Sanders Allix M, Kale Tejaswini S, Katz Howard E, Tovar John D
Department of Chemistry, Krieger School of Arts and Sciences, Department of Materials Science and Engineering, Whiting School of Engineering, Institute of NanoBioTechnology, Johns Hopkins University, 3400 N. Charles Street, Baltimore, Maryland 21218, United States.
ACS Omega. 2017 Feb 7;2(2):409-419. doi: 10.1021/acsomega.6b00414. eCollection 2017 Feb 28.
We present a completely solid-phase synthetic strategy to create three- and four-fold peptide-appended π-electron molecules, where the multivalent oligopeptide presentation is dictated by the symmetries of reactive handles placed on discotic π-conjugated cores.

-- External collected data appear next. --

Biosynthesis of secondary metabolites - Macaca nemestrina (pig-tailed macaque) (part 1 of 3)
KEGG pathway mni01110
Organism: Macaca nemestrina (pig-tailed macaque) (Eukaryotes > Animals > Mammals > Primates)
Class: Pathway map

## Heme biosynthesis, animals and fungi, glycine => heme (module M00868, complete in this genome)
(1) Glycine <=> 5-Aminolevulinate. Succinyl-CoA + Glycine <=> 5-Aminolevulinate + CoA + CO2 (R00830, EC 2.3.1.37). Catalysed by 5-aminolevulinate synthase: ALAS1 (105480532), ALAS2 (105493769).
(2) 5-Aminolevulinate <=> Porphobilinogen. 2 5-Aminolevulinate <=> Porphobilinogen + 2 H2O (R00036, EC 4.2.1.24). Catalysed by porphobilinogen synthase: ALAD (105487060).
(3) Porphobilinogen <=> Hydroxymethylbilane. 4 Porphobilinogen + H2O <=> Hydroxymethylbilane + 4 Ammonia (R00084, EC 2.5.1.61). Catalysed by hydroxymethylbilane synthase: HMBS (105476382).
(4) Hydroxymethylbilane <=> Uroporphyrinogen III. Hydroxymethylbilane <=> Uroporphyrinogen III + H2O (R03165, EC 4.2.1.75). Catalysed by uroporphyrinogen-III synthase: UROS (105470380).
(5) Uroporphyrinogen III <=> Coproporphyrinogen III. Uroporphyrinogen III <=> Coproporphyrinogen III + 4 CO2 (R03197, EC 4.1.1.37). Catalysed by uroporphyrinogen decarboxylase: UROD (105494926).
(6) Coproporphyrinogen III <=> Protoporphyrinogen IX. Coproporphyrinogen III + Oxygen <=> Protoporphyrinogen IX + 2 CO2 + 2 H2O (R03220, EC 1.3.3.3). Catalysed by coproporphyrinogen III oxidase: CPOX (105477453).
(7) Protoporphyrinogen IX <=> Protoporphyrin. Protoporphyrinogen IX + 3 Oxygen <=> Protoporphyrin + 3 Hydrogen peroxide (R03222, EC 1.3.3.4). Catalysed by protoporphyrinogen/coproporphyrinogen III oxidase: PPOX (105498203).
(8) Protoporphyrin <=> Heme. Protoporphyrin + Fe2+ <=> Heme + 2 H+ (R00310, EC 4.98.1.1). Catalysed by protoporphyrin/coproporphyrin ferrochelatase: FECH (105477081).

## C5 isoprenoid biosynthesis, mevalonate pathway (module M00095, complete in this genome)
(1) Acetyl-CoA <=> Acetoacetyl-CoA. 2 Acetyl-CoA <=> CoA + Acetoacetyl-CoA (R00238, EC 2.3.1.16, 2.3.1.9). Catalysed by acetyl-CoA C-acetyltransferase: 105477358, ACAT2 (105492020), ACAT1 (105493658); acetyl-CoA acyltransferase 2: ACAA2 (105489396); acetyl-CoA acyltransferase: HADHB (105479790); acetyl-CoA acyltransferase 1: ACAA1 (105480193).
(2) Acetoacetyl-CoA + Acetyl-CoA <=> (S)-3-Hydroxy-3-methylglutaryl-CoA. (S)-3-Hydroxy-3-methylglutaryl-CoA + CoA <=> Acetyl-CoA + H2O + Acetoacetyl-CoA (R01978, EC 2.3.3.10). Catalysed by hydroxymethylglutaryl-CoA synthase: HMGCS2 (105479066), HMGCS1 (105487476).
(3) (S)-3-Hydroxy-3-methylglutaryl-CoA <=> (R)-Mevalonate. (R)-Mevalonate + CoA + 2 NADP+ <=> (S)-3-Hydroxy-3-methylglutaryl-CoA + 2 NADPH + 2 H+ (R02082, EC 1.1.1.34). Catalysed by hydroxymethylglutaryl-CoA reductase (NADPH): HMGCR (105475132).
(4) (R)-Mevalonate <=> (R)-5-Phosphomevalonate. ATP + (R)-Mevalonate <=> ADP + (R)-5-Phosphomevalonate (R02245, EC 2.7.1.36). Catalysed by mevalonate kinase: MVK (105493445).
(5) (R)-5-Phosphomevalonate <=> (R)-5-Diphosphomevalonate. ATP + (R)-5-Phosphomevalonate <=> ADP + (R)-5-Diphosphomevalonate (R03245, EC 2.7.4.2). Catalysed by phosphomevalonate kinase: PMVK (105497979).
(6) (R)-5-Diphosphomevalonate <=> Isopentenyl diphosphate. ATP + (R)-5-Diphosphomevalonate <=> ADP + Orthophosphate + Isopentenyl diphosphate + CO2 (R01121, EC 4.1.1.33). Catalysed by diphosphomevalonate decarboxylase: MVD (105488832).
(7) Isopentenyl diphosphate <=> Dimethylallyl diphosphate (R01123, EC 5.3.3.2). Catalysed by isopentenyl-diphosphate Delta-isomerase: 105490809, IDI1 (105490810).

## C10-C20 isoprenoid biosynthesis, non-plant eukaryotes (module M00367, complete in this genome)
(1) Dimethylallyl diphosphate + Isopentenyl diphosphate <=> Geranyl diphosphate. Dimethylallyl diphosphate + Isopentenyl diphosphate <=> Diphosphate + Geranyl diphosphate (R01658, EC 2.5.1.1). Catalysed by farnesyl diphosphate synthase: 105463444, FDPS (105498017); geranylgeranyl diphosphate synthase, type III: GGPS1 (105474600).
(2) Geranyl diphosphate + Isopentenyl diphosphate <=> trans,trans-Farnesyl diphosphate. Geranyl diphosphate + Isopentenyl diphosphate <=> Diphosphate + trans,trans-Farnesyl diphosphate (R02003, EC 2.5.1.10). Catalysed by farnesyl diphosphate synthase: 105463444, FDPS; geranylgeranyl diphosphate synthase, type III: GGPS1.
(3) trans,trans-Farnesyl diphosphate + Isopentenyl diphosphate <=> Geranylgeranyl diphosphate. trans,trans-Farnesyl diphosphate + Isopentenyl diphosphate <=> Diphosphate + Geranylgeranyl diphosphate (R02061, EC 2.5.1.29). Catalysed by geranylgeranyl diphosphate synthase, type III: GGPS1.

## Ergocalciferol biosynthesis, FPP => ergosterol/ergocalciferol (module M00102, partly present)
(1) trans,trans-Farnesyl diphosphate <=> Presqualene diphosphate. 2 trans,trans-Farnesyl diphosphate <=> Diphosphate + Presqualene diphosphate (R00702, EC 2.5.1.21). Catalysed by farnesyl-diphosphate farnesyltransferase: FDFT1 (105491187).
(2) Presqualene diphosphate <=> Squalene. Presqualene diphosphate + NADPH + H+ <=> Diphosphate + Squalene + NADP+ (R02872, EC 2.5.1.21). Catalysed by farnesyl-diphosphate farnesyltransferase: FDFT1.
(3) Squalene <=> (S)-2,3-Epoxysqualene. Squalene + Oxygen + [Reduced NADPH---hemoprotein reductase] <=> (S)-2,3-Epoxysqualene + [Oxidized NADPH---hemoprotein reductase] + H2O (R02874, EC 1.14.14.17). Catalysed by squalene monooxygenase: SQLE (105468467).
(4) (S)-2,3-Epoxysqualene <=> Lanosterol (R03199, EC 5.4.99.7). Catalysed by lanosterol synthase: LSS (105472480).
(5) Lanosterol <=> 4,4-Dimethyl-5alpha-cholesta-8,14,24-trien-3beta-ol. Lanosterol + 3 [Reduced NADPH---hemoprotein reductase] + 3 Oxygen <=> 4,4-Dimethyl-5alpha-cholesta-8,14,24-trien-3beta-ol + Formate + 3 [Oxidized NADPH---hemoprotein reductase] + 4 H2O (R05640, EC 1.14.14.154). Catalysed by sterol 14alpha-demethylase: CYP51A1 (105475493).
(6) 4,4-Dimethyl-5alpha-cholesta-8,14,24-trien-3beta-ol <=> 14-Demethyllanosterol. 14-Demethyllanosterol + NADP+ <=> 4,4-Dimethyl-5alpha-cholesta-8,14,24-trien-3beta-ol + NADPH + H+ (R05639, EC 1.3.1.70). Catalysed by Delta14-sterol reductase: TM7SF2 (105469557); Delta14-sterol reductase (lamin-B receptor): LBR (105478369).
(7) 14-Demethyllanosterol <=> 4alpha-Methylzymosterol-4-carboxylate. 14-Demethyllanosterol + 6 Ferrocytochrome b5 + 3 Oxygen + 6 H+ <=> 4alpha-Methylzymosterol-4-carboxylate + 6 Ferricytochrome b5 + 4 H2O (R07509, EC 1.14.18.9). Catalysed by methylsterol monooxygenase: MSMO1 (105466724).
(8) 4alpha-Methylzymosterol-4-carboxylate <=> 3-Keto-4-methylzymosterol. 4alpha-Methylzymosterol-4-carboxylate + NADP+ <=> 3-Keto-4-methylzymosterol + NADPH + H+ + CO2 (R07494, EC 1.1.1.170). Catalysed by sterol-4alpha-carboxylate 3-dehydrogenase (decarboxylating): NSDHL (105470185).
(9) 3-Keto-4-methylzymosterol <=> 4alpha-Methylzymosterol. 3-Keto-4-methylzymosterol + NADPH + H+ <=> 4alpha-Methylzymosterol + NADP+ (R07495, EC 1.1.1.270). Catalysed by 17beta-estradiol 17-dehydrogenase / 3beta-hydroxysteroid 3-dehydrogenase: HSD17B7 (105498235).
(10) 4alpha-Methylzymosterol <=> 4alpha-Carboxy-5alpha-cholesta-8,24-dien-3beta-ol. 4alpha-Methylzymosterol + 6 Ferrocytochrome b5 + 3 Oxygen + 6 H+ <=> 4alpha-Carboxy-5alpha-cholesta-8,24-dien-3beta-ol + 6 Ferricytochrome b5 + 4 H2O (R12403, EC 1.14.18.9). Catalysed by methylsterol monooxygenase: MSMO1.
(11) 4alpha-Carboxy-5alpha-cholesta-8,24-dien-3beta-ol <=> Zymosterone. 4alpha-Carboxy-5alpha-cholesta-8,24-dien-3beta-ol + NADP+ <=> Zymosterone + NADPH + H+ + CO2 (R12404, EC 1.1.1.170). Catalysed by sterol-4alpha-carboxylate 3-dehydrogenase (decarboxylating): NSDHL.
(12) Zymosterone <=> Zymosterol. Zymosterone + NADPH + H+ <=> Zymosterol + NADP+ (R12405, EC 1.1.1.270). Catalysed by 17beta-estradiol 17-dehydrogenase / 3beta-hydroxysteroid 3-dehydrogenase: HSD17B7.
(13) Zymosterol <=> Fecosterol. Reaction R04427. No gene of this genome is placed on this step.
(14) Fecosterol => Episterol. Reaction R07497. No gene of this genome is placed on this step.
(15) Episterol <=> 5-Dehydroepisterol. Episterol + 2 Ferrocytochrome b5 + Oxygen + 2 H+ <=> 5-Dehydroepisterol + 2 Ferricytochrome b5 + 2 H2O (R07491, EC 1.14.19.20). Catalysed by Delta7-sterol 5-desaturase: SC5D (105476342).
(16) 5-Dehydroepisterol <=> Ergosta-5,7,22,24(28)-tetraen-3beta-ol. Reaction R07506. No gene of this genome is placed on this step.
(17) Ergosta-5,7,22,24(28)-tetraen-3beta-ol <=> Ergosterol. Reaction R05641. No gene of this genome is placed on this step.
(18) Ergosterol => Vitamin D2. Ergosterol + hn <=> Vitamin D2 (R03677). Non-enzymatic.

Carboxylic acid and anhydride groups were viable amidation and imidation partners, respectively, and oligomeric π-electron discotic cores were prepared through Pd-catalyzed cross-couplings. Due to intermolecular hydrogen bonding between the three or four peptide axes, these π-peptide hybrids self-assemble into robust one-dimensional nanostructures with high aspect ratios in aqueous solution. The preparation of these systems via solid-phase methods will be detailed along with their self-assembly properties, as revealed by steady-state spectroscopy and transmission electron microscopy and electrical characterization using field-effect transistor measurements.
我们提出了一种完全固相合成策略,用于构建三肽和四肽连接的π电子分子,其中多价寡肽的呈现由置于盘状π共轭核心上的反应性手柄的对称性决定。羧酸和酸酐基团分别是可行的酰胺化和亚胺化伙伴,通过钯催化的交叉偶联制备了寡聚π电子盘状核心。由于三个或四个肽轴之间的分子间氢键作用,这些π-肽杂化物在水溶液中自组装成具有高纵横比的坚固一维纳米结构。将详细介绍通过固相方法制备这些体系及其自组装性质,稳态光谱、透射电子显微镜以及使用场效应晶体管测量进行的电学表征揭示了这些性质。